# [Your assignment]
Copy each line of the entries below that contains the string "Yarrowia".

# [Stored data]
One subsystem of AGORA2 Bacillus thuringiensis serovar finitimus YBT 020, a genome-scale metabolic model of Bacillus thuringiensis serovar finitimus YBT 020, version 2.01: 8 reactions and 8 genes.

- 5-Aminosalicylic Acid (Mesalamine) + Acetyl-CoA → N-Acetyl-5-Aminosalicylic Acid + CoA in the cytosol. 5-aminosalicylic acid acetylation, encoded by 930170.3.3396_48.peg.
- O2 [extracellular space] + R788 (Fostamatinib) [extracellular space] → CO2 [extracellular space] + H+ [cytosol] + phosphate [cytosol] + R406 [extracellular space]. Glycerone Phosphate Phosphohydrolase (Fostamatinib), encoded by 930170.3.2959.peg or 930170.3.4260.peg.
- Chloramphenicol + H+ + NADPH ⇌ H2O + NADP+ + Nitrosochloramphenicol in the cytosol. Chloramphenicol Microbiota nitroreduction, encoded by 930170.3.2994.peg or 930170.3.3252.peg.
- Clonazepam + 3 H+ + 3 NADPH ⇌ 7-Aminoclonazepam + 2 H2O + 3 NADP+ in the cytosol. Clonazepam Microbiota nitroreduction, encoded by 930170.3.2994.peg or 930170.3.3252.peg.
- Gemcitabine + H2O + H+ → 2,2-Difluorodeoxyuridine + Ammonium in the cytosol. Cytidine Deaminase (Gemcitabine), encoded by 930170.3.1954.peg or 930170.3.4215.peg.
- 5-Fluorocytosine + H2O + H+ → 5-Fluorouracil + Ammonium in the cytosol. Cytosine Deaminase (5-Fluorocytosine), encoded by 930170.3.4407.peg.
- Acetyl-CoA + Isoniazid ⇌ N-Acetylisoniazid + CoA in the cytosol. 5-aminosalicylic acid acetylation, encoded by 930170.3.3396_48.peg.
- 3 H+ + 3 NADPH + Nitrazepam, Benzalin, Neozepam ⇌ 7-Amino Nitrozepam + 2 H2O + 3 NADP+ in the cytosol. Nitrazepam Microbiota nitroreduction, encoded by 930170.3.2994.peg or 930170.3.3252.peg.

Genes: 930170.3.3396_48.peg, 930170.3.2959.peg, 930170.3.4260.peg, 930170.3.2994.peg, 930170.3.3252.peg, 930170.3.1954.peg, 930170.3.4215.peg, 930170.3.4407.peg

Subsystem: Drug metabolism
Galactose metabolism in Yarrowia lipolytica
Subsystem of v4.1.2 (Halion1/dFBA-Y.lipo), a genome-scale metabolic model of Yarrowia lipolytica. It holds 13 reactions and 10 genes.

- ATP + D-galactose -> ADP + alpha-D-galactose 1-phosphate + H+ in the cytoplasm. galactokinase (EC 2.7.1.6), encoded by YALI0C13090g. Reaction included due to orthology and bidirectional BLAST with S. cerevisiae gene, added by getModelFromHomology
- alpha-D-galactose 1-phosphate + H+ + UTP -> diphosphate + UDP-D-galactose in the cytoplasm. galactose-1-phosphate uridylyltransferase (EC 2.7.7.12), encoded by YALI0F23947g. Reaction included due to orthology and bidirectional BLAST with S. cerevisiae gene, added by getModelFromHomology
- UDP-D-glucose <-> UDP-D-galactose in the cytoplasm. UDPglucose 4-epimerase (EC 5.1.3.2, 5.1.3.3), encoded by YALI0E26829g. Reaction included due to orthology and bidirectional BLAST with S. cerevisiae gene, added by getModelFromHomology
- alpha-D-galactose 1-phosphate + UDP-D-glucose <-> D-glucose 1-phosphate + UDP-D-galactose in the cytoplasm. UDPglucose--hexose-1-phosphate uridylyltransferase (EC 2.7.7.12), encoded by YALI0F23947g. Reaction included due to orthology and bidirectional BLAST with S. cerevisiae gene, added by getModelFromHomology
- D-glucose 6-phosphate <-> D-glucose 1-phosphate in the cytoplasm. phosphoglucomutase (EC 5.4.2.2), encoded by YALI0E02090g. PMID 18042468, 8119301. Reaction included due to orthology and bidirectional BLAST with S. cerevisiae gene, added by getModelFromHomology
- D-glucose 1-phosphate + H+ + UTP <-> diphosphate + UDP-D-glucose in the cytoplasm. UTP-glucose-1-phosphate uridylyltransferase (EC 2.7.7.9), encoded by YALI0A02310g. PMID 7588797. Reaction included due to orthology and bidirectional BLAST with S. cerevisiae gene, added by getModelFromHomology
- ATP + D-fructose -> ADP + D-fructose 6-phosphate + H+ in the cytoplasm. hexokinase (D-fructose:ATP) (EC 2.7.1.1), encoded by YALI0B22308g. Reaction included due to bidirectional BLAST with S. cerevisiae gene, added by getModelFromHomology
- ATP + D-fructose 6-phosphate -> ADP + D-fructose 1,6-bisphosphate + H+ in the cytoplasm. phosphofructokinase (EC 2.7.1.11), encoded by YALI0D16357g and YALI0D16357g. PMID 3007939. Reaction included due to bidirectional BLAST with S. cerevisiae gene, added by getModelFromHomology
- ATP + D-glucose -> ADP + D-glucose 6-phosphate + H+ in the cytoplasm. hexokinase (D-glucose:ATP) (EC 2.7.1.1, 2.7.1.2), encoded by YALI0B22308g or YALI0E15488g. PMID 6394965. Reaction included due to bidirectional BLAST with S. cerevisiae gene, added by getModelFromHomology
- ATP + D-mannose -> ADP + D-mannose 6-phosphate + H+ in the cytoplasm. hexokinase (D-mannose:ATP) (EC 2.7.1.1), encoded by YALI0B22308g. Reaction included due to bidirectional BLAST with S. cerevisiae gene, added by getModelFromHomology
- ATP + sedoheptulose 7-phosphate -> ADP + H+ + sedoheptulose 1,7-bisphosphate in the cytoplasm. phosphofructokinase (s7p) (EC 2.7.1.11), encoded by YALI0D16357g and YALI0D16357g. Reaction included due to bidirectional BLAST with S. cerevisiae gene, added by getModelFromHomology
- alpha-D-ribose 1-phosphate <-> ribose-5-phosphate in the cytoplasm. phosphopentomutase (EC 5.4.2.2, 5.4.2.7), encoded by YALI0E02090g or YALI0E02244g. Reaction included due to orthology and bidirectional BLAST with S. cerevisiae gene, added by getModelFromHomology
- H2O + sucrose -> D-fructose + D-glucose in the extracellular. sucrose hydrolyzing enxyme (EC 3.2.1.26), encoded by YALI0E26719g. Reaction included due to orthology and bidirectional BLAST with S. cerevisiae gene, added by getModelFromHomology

# [Response to this task]
Galactose metabolism in Yarrowia lipolytica
Subsystem of v4.1.2 (Halion1/dFBA-Y.lipo), a genome-scale metabolic model of Yarrowia lipolytica. It holds 13 reactions and 10 genes.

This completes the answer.